China's National Development and Reform Commission is finalizing a five-year, 2 trillion yuan ($295B) blueprint to build a nationwide network of interconnected AI data centers by 2028, operated by China Mobile and China Telecom. The plan mandates that at least 80% of AI chips come from domestic suppliers like Huawei — effectively making the export control environment permanent in design, regardless of future US policy shifts.

5 min read

American export controls on advanced AI chips were designed to slow China’s AI development. The $295 billion plan taking shape inside China’s National Development and Reform Commission represents a systematic response: if you can’t have our chips, build your own infrastructure around different ones — and bake that preference into state policy at a scale large enough to be irreversible.

The NDRC, China’s top economic planning agency, is finalizing a blueprint to spend roughly 2 trillion yuan ($295 billion) over five years constructing a nationwide network of AI data centers. State carriers China Mobile and China Telecom will operate the bulk of the facilities and connect them into a unified computing grid by 2028. The plan has not been formally published and remains in drafting — specific targets may shift before final approval — but Bloomberg reported its outlines in June 2026, and the strategic logic is clear enough to analyze regardless of the final numbers.

The 80% Mandate

The most consequential technical specification in the plan is a requirement that at least 80% of AI chips and related hardware come from domestic suppliers. This is not a purchasing preference or a subsidy program — it is a national infrastructure blueprint mandating domestic-content thresholds into the physical foundation of China’s AI compute stack.

The domestically approved chip ecosystem has grown substantially. Nine categories of Chinese-developed AI accelerators — from Huawei’s Ascend line, Alibaba’s Hanguang series, Shanghai Biren Technology’s BR100, and Moore Threads — recently cleared a Chinese government security review for deployment in sensitive sectors. This review created a formal approved vendor list that the NDRC plan can now reference as its sourcing foundation.

Huawei’s Ascend 910C, the most capable chip on that list, has been closing the performance gap with Nvidia’s H100 generation — though independent benchmarks suggest it still trails the H100 on raw training throughput and is meaningfully behind Nvidia’s current H200 and B200 products. The gap in raw capability is real; whether it is large enough to matter for the kinds of AI workloads that will define the 2026-2028 period depends on what those workloads actually require.

Why This Structural Move Matters More Than the Dollar Amount

The headline figure — $295 billion, or $59 billion annually — is large but not startling in the context of global AI infrastructure spending. The major US hyperscalers (Microsoft, Google, Amazon, Meta) collectively committed over $700 billion in AI infrastructure investment for 2026 alone, and Saudi Arabia’s Project Transcendence announced a $100 billion AI data center commitment for the same period.

What matters more than the absolute size is the structural design. By building a nationwide compute grid with a domestic-content mandate baked into the blueprint, China is doing something that ad-hoc procurement preferences cannot accomplish: it is creating demand certainty for domestic chip makers at scale, over multi-year horizons, backed by state funding that does not depend on market economics.

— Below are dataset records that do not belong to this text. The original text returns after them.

# Adrenaline signalling through Alpha-2 adrenergic receptor

Organism: Rattus norvegicus
Source: Reactome, Enrichment Map gene sets
Note: members projected from human orthologs

Genes (3):
- Adra2c (adrenoceptor alpha 2C)
- Adra2a (adrenoceptor alpha 2A)
- Adra2b (adrenoceptor alpha 2B)

Identifier: R-RNO-392023.1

This matters for Huawei’s roadmap specifically. Chip development is an extraordinarily capital-intensive process with 5-7 year lead times. Without guaranteed demand for Ascend chips in volumes large enough to justify the manufacturing investment, domestic development cannot achieve the learning curve effects needed to close the gap with TSMC-manufactured Nvidia products. The NDRC plan creates that demand in a way that individual procurement decisions cannot.

“The domestic-content requirement is embedded in a national infrastructure blueprint backed by state funding, making it harder to reverse than a procurement preference, even if U.S. export rules were loosened in the future,” noted one semiconductor industry analyst.

The G7 Context

The plan’s emergence coincides with ongoing G7 discussions about the US Fable 5 export control directive and related AI technology restrictions. China’s announcement of $295 billion in domestic AI infrastructure at the same time G7 nations are debating how to contain Chinese access to frontier AI models sends a clear strategic signal: the infrastructure gap that export controls are designed to preserve is being addressed through industrial policy, not circumvention.

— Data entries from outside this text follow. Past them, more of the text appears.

Therapeutic Target Database, successful target

Drugs by highest clinical status
Approved: Arteether (modulator)
Phase 2/3: Artemisone (modulator)


Target: Beta-hematin formation (BHF)
HDDC3 (Homo sapiens): relations recorded in MSigDB transcription factor motif sets

HDDC3 has its expression controlled by ETS2; TCF3; ZEB1; ZIC2.
Organism: Homo sapiens
Source: miEAA, NPInter mature

microRNAs (48):
- hsa-miR-5590-3p
- hsa-miR-106a-3p
- hsa-miR-96-5p
- hsa-miR-219a-5p
- hsa-miR-495-3p
- hsa-miR-488-3p
- hsa-miR-323a-3p
- hsa-miR-224-5p
- hsa-miR-340-5p
- hsa-miR-154-3p
- hsa-miR-181b-3p
- hsa-miR-20b-3p
- hsa-miR-326
- hsa-miR-489-3p
- hsa-miR-7153-5p
- hsa-miR-410-3p
- hsa-miR-485-3p
- hsa-miR-5688
- hsa-miR-4262
- hsa-miR-449a
- hsa-miR-4429
- hsa-miR-382-5p
- hsa-miR-384
- hsa-miR-378h
- hsa-miR-379-3p
- hsa-miR-34c-5p
- hsa-miR-106b-3p
- hsa-miR-449b-3p
- hsa-miR-582-3p
- hsa-miR-182-3p
- hsa-miR-490-3p
- hsa-miR-320d
- hsa-miR-320c
- hsa-miR-142-3p
- hsa-miR-374c-5p
- hsa-miR-136-3p
- hsa-miR-526b-3p
- hsa-miR-369-3p
- hsa-miR-93-3p
- hsa-miR-6835-3p
- hsa-miR-320b
- hsa-miR-543
- hsa-miR-519d-3p
- hsa-miR-330-3p
- hsa-miR-152-3p
- hsa-miR-1271-3p
- hsa-miR-3529-5p
- hsa-miR-144-3p

microRNA set: NONHSAG009416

A senior executive at a leading Chinese AI company was quoted stating that his company would match Fable 5-class model capability before Elon Musk’s Q1 2027 prediction for the same milestone. The $295 billion infrastructure plan is the hardware foundation for that ambition.

The Energy Equation

The compute buildout cannot be separated from the energy question. AI data centers are extraordinarily power-intensive — training runs for frontier models can consume hundreds of megawatt-hours, and inference at scale demands reliable, high-density power supply.

The NDRC plan includes provisions for renewable energy and nuclear power integration. If the power grid is included in the full investment scope, the total capital requirement could exceed 5 trillion yuan — transforming this from a data center project into one of the largest infrastructure investments in human history. China is the world’s largest installer of both solar panels and nuclear capacity, and both technologies are central to the energy strategy supporting this compute buildout.

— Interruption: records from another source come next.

ciliary tip
Rattus norvegicus, Gene Ontology annotations

Part of the cilium where the axoneme ends. The ciliary tip has been implicated in ciliary assembly and disassembly, as well as signal transduction.

Identifier: GO:0097542
Synonyms: cilial tip; cilium tip; flagellar tip; flagellum tip
Parent terms: is a cellular anatomical structure; part of cilium
Aspect: cellular component
Evidence codes: IBA biological aspect of ancestor; IEA electronic annotation; ISO sequence orthology; ISS sequence or structural similarity

Genes annotated directly (7):
- Armc9 (armadillo repeat containing 9): is active in, IBA | located in, ISS; ISO
- Cilk1 (ciliogenesis associated kinase 1): located in, ISS; ISO
- Cyld (CYLD lysine 63 deubiquitinase): located in, ISS; ISO
- Ift54 (intraflagellar transport 54): located in, ISS; ISO
- Iftap (intraflagellar transport associated protein): is active in, ISO
- Stk36 (serine/threonine kinase 36): is active in, IEA; ISO | located in, IEA
- Ulk4 (unc-51 like kinase 4): is active in, IEA; ISO | located in, IEA

Genes annotated directly: located in, ISO (18):
Tubb2a Spef1 Tubb2b Ift38 Tubb6 Rpgrip1 Arl6 Slain2 Cdkl5 Grin2b Ift52 Kif7 Psma6 Tubb4a Gli2 Tubb4b Mak Bbs9

Genes annotated directly: located in, IEA; ISO (9):
- Cfap221 (cilia and flagella associated protein 221)
- Ift88 (intraflagellar transport 88)
- Rp1 (RP1, axonemal microtubule associated)
- Nphp3 (nephrocystin 3)
- Tubb5 (tubulin, beta 5 class I)
- Lca5 (lebercilin LCA5)
- Tubb3 (tubulin, beta 3 class III)
- Tubb1 (tubulin, beta 1 class VI)
- Gli1 (GLI family zinc finger 1)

What It Means for the Global Race

For US and allied AI companies, the $295 billion plan has two implications worth distinguishing.

The first is competitive: a unified national computing grid of this scale would give Chinese AI labs access to pooled compute resources in ways that are difficult to replicate through fragmented data center procurement. DeepSeek’s efficiency breakthroughs on the V3 and V4 models showed that Chinese labs are capable of extracting more performance per FLOP than the compute gap would suggest — a nationwide compute network makes that efficiency approach even more powerful.

The second is structural: by mandating domestic chips and locking in domestic infrastructure at this scale, China is making the technological decoupling between US and Chinese AI stacks largely permanent. Even if US export control policy were relaxed in a future administration, the procurement infrastructure, vendor relationships, and technical specialization built around domestic chips over the next five years would create enormous switching costs.

The export controls that were intended to create a window for US AI development to pull ahead may be simultaneously accelerating China’s development of a parallel compute stack robust enough to sustain frontier AI development independently. Whether that outcome serves US strategic interests is a question that policymakers in Washington are now actively debating — five years and $295 billion after the decision point has already passed.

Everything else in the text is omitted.